Information supplied:
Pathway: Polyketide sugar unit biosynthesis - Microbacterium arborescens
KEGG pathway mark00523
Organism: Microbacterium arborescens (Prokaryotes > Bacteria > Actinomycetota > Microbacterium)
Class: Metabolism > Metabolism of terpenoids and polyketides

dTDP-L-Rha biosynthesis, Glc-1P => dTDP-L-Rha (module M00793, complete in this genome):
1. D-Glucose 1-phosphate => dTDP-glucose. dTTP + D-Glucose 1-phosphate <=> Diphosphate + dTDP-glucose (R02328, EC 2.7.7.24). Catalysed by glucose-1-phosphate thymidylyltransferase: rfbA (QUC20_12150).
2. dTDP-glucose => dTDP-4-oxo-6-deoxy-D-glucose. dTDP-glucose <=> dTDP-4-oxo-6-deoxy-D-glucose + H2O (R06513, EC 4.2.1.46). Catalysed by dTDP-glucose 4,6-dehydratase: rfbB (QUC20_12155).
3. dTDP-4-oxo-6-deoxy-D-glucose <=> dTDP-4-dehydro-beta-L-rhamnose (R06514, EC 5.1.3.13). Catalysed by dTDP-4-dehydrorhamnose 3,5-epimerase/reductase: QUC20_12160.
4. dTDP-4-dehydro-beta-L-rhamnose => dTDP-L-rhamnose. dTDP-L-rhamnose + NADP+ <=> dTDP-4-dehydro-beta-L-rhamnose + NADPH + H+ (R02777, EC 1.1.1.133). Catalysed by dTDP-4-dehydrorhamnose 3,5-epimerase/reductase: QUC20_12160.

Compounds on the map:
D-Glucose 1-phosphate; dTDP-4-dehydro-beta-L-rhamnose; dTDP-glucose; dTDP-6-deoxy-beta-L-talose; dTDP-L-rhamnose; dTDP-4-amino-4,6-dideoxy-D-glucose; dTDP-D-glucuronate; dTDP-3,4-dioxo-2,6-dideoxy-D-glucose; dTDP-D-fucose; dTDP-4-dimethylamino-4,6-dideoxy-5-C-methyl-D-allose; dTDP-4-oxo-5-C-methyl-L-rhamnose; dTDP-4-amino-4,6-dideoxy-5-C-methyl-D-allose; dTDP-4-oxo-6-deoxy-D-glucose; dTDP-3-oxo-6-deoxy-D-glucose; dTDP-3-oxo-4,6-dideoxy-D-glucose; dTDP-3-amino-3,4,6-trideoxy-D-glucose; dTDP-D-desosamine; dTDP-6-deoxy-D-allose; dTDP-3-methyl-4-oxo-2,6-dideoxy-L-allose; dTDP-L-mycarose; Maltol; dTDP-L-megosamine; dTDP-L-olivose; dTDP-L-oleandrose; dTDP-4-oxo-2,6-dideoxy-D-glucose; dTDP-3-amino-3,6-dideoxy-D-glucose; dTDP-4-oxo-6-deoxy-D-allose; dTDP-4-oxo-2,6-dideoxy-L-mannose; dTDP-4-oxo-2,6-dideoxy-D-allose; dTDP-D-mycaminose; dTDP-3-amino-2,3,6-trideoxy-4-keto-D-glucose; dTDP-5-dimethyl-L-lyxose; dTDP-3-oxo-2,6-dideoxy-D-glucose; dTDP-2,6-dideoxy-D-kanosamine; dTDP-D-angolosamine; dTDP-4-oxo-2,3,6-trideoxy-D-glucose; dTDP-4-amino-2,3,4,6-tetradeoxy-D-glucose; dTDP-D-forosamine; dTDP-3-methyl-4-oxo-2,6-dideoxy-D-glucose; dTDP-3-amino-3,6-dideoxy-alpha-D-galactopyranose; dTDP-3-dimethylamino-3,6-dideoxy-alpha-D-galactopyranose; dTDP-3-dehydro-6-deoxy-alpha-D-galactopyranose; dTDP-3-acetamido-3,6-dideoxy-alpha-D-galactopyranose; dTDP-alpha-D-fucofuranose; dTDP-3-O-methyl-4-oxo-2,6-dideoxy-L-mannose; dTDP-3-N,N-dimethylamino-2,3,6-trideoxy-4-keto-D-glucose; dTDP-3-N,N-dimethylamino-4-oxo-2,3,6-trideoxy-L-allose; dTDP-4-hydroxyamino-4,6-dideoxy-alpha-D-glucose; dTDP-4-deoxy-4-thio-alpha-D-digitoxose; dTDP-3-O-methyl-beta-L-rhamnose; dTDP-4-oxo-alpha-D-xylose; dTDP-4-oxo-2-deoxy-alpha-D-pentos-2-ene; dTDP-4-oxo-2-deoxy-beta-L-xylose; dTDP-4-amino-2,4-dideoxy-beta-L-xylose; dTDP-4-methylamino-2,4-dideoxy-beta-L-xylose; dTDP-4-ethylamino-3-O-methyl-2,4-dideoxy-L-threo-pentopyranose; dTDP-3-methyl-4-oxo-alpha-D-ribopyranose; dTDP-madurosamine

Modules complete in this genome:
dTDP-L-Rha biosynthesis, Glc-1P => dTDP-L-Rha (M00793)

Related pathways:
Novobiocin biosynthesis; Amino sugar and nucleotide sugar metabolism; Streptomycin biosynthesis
...
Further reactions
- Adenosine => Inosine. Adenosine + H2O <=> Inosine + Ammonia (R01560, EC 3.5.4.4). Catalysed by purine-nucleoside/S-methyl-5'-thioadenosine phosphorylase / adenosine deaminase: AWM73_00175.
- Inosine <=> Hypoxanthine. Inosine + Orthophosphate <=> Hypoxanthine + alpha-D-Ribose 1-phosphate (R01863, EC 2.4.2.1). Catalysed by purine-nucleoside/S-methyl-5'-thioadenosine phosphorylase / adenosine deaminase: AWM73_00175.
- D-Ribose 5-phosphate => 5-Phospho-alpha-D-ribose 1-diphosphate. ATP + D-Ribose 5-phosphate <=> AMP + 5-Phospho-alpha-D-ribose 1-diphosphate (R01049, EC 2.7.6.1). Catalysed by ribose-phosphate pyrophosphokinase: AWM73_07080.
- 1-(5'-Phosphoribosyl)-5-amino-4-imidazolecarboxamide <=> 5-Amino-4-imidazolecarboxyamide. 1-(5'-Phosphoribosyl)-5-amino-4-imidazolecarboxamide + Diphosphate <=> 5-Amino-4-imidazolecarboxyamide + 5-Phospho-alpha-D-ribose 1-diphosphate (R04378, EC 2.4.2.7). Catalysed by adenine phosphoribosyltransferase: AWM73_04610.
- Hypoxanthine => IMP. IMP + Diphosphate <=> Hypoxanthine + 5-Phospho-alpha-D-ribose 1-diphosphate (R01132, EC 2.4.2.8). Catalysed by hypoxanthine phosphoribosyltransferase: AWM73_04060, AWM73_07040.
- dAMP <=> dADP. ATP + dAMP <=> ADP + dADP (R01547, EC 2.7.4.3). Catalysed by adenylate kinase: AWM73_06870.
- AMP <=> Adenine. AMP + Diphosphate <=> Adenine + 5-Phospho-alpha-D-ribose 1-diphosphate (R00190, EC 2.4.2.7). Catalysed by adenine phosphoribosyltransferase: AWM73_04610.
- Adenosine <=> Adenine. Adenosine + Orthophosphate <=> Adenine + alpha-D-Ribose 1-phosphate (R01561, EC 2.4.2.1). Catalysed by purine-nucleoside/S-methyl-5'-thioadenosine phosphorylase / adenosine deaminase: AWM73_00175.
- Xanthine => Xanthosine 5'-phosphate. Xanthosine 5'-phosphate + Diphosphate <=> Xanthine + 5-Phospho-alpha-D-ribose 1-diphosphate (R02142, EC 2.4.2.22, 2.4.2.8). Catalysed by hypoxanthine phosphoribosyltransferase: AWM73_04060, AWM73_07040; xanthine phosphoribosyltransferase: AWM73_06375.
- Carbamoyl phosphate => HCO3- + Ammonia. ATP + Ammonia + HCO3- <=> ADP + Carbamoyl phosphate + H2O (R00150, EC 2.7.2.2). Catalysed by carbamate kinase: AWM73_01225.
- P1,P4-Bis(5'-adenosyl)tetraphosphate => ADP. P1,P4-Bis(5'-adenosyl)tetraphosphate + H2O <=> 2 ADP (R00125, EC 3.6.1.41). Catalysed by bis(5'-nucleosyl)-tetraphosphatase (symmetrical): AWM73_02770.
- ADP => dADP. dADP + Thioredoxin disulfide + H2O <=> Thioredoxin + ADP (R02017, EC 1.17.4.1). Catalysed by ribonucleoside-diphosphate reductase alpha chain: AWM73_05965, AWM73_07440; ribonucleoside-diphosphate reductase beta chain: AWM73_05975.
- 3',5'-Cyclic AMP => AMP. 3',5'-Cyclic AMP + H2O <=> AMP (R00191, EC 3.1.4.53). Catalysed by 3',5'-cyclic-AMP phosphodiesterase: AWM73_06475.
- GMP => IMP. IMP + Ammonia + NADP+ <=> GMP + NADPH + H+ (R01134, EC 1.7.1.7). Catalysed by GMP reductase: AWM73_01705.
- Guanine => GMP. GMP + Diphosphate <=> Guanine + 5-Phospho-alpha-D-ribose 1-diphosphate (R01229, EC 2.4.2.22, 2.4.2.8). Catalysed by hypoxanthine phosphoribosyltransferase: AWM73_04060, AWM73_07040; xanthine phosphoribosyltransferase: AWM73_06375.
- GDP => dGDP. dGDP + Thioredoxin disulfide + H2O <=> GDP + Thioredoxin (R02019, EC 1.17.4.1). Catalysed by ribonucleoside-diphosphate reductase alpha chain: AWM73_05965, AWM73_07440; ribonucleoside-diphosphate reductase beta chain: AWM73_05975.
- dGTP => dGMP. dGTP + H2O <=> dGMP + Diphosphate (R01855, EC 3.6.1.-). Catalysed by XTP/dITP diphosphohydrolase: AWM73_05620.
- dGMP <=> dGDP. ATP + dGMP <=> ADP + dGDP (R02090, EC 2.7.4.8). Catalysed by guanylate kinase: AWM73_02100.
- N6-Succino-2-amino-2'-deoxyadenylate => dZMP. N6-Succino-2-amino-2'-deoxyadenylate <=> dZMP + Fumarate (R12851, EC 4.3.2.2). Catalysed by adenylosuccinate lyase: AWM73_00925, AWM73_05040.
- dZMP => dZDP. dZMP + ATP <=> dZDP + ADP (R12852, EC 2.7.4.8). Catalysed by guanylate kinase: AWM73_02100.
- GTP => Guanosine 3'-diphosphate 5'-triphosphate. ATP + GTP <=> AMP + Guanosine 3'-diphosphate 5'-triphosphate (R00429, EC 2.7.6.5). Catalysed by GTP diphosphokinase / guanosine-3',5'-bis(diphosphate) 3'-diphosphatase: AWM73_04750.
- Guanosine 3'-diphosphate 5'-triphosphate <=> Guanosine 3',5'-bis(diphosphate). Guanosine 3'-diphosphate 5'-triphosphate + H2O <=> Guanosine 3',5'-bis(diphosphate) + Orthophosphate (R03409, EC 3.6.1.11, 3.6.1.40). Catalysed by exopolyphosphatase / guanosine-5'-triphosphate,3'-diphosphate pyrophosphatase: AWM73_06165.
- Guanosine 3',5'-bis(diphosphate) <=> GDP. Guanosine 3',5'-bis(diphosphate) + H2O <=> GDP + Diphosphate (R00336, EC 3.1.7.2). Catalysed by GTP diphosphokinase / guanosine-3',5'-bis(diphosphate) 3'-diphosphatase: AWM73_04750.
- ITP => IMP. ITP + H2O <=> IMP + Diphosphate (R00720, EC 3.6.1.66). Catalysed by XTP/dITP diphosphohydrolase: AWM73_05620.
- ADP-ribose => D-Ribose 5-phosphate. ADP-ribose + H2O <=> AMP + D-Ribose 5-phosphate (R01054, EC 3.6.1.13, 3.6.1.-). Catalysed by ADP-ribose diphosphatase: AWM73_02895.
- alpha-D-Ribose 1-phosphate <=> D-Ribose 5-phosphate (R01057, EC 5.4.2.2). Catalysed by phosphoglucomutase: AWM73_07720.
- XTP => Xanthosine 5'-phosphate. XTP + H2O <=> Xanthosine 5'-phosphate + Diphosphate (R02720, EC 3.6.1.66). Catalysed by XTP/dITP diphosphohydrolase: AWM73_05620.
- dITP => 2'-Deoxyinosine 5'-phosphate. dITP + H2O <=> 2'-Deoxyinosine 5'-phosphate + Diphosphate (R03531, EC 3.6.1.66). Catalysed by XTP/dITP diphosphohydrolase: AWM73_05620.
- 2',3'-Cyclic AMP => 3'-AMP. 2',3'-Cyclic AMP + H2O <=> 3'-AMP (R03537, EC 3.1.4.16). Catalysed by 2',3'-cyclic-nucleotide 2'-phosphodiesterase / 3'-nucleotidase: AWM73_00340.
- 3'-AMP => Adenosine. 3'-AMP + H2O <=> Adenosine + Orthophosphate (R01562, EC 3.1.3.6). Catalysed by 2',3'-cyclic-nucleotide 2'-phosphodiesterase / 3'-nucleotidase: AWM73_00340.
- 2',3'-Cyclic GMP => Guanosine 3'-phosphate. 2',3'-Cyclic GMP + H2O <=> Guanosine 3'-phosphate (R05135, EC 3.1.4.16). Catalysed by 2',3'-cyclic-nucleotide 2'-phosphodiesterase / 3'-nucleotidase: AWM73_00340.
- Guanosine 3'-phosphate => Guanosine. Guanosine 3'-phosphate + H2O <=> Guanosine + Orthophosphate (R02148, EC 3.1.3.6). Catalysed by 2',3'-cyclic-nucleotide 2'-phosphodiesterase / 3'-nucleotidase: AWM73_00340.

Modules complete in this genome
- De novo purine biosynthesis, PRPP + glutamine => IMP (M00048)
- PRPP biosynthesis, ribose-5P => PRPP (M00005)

About this exercise: In the entries above, the lines from the one bearing "Organism: Microbacterium arborescens" up to and including the one bearing "Compounds on the" should be transcribed exactly; no other line is wanted.

Problem solution:
Organism: Microbacterium arborescens (Prokaryotes > Bacteria > Actinomycetota > Microbacterium)
Class: Metabolism > Metabolism of terpenoids and polyketides

dTDP-L-Rha biosynthesis, Glc-1P => dTDP-L-Rha (module M00793, complete in this genome):
1. D-Glucose 1-phosphate => dTDP-glucose. dTTP + D-Glucose 1-phosphate <=> Diphosphate + dTDP-glucose (R02328, EC 2.7.7.24). Catalysed by glucose-1-phosphate thymidylyltransferase: rfbA (QUC20_12150).
2. dTDP-glucose => dTDP-4-oxo-6-deoxy-D-glucose. dTDP-glucose <=> dTDP-4-oxo-6-deoxy-D-glucose + H2O (R06513, EC 4.2.1.46). Catalysed by dTDP-glucose 4,6-dehydratase: rfbB (QUC20_12155).
3. dTDP-4-oxo-6-deoxy-D-glucose <=> dTDP-4-dehydro-beta-L-rhamnose (R06514, EC 5.1.3.13). Catalysed by dTDP-4-dehydrorhamnose 3,5-epimerase/reductase: QUC20_12160.
4. dTDP-4-dehydro-beta-L-rhamnose => dTDP-L-rhamnose. dTDP-L-rhamnose + NADP+ <=> dTDP-4-dehydro-beta-L-rhamnose + NADPH + H+ (R02777, EC 1.1.1.133). Catalysed by dTDP-4-dehydrorhamnose 3,5-epimerase/reductase: QUC20_12160.

Compounds on the map:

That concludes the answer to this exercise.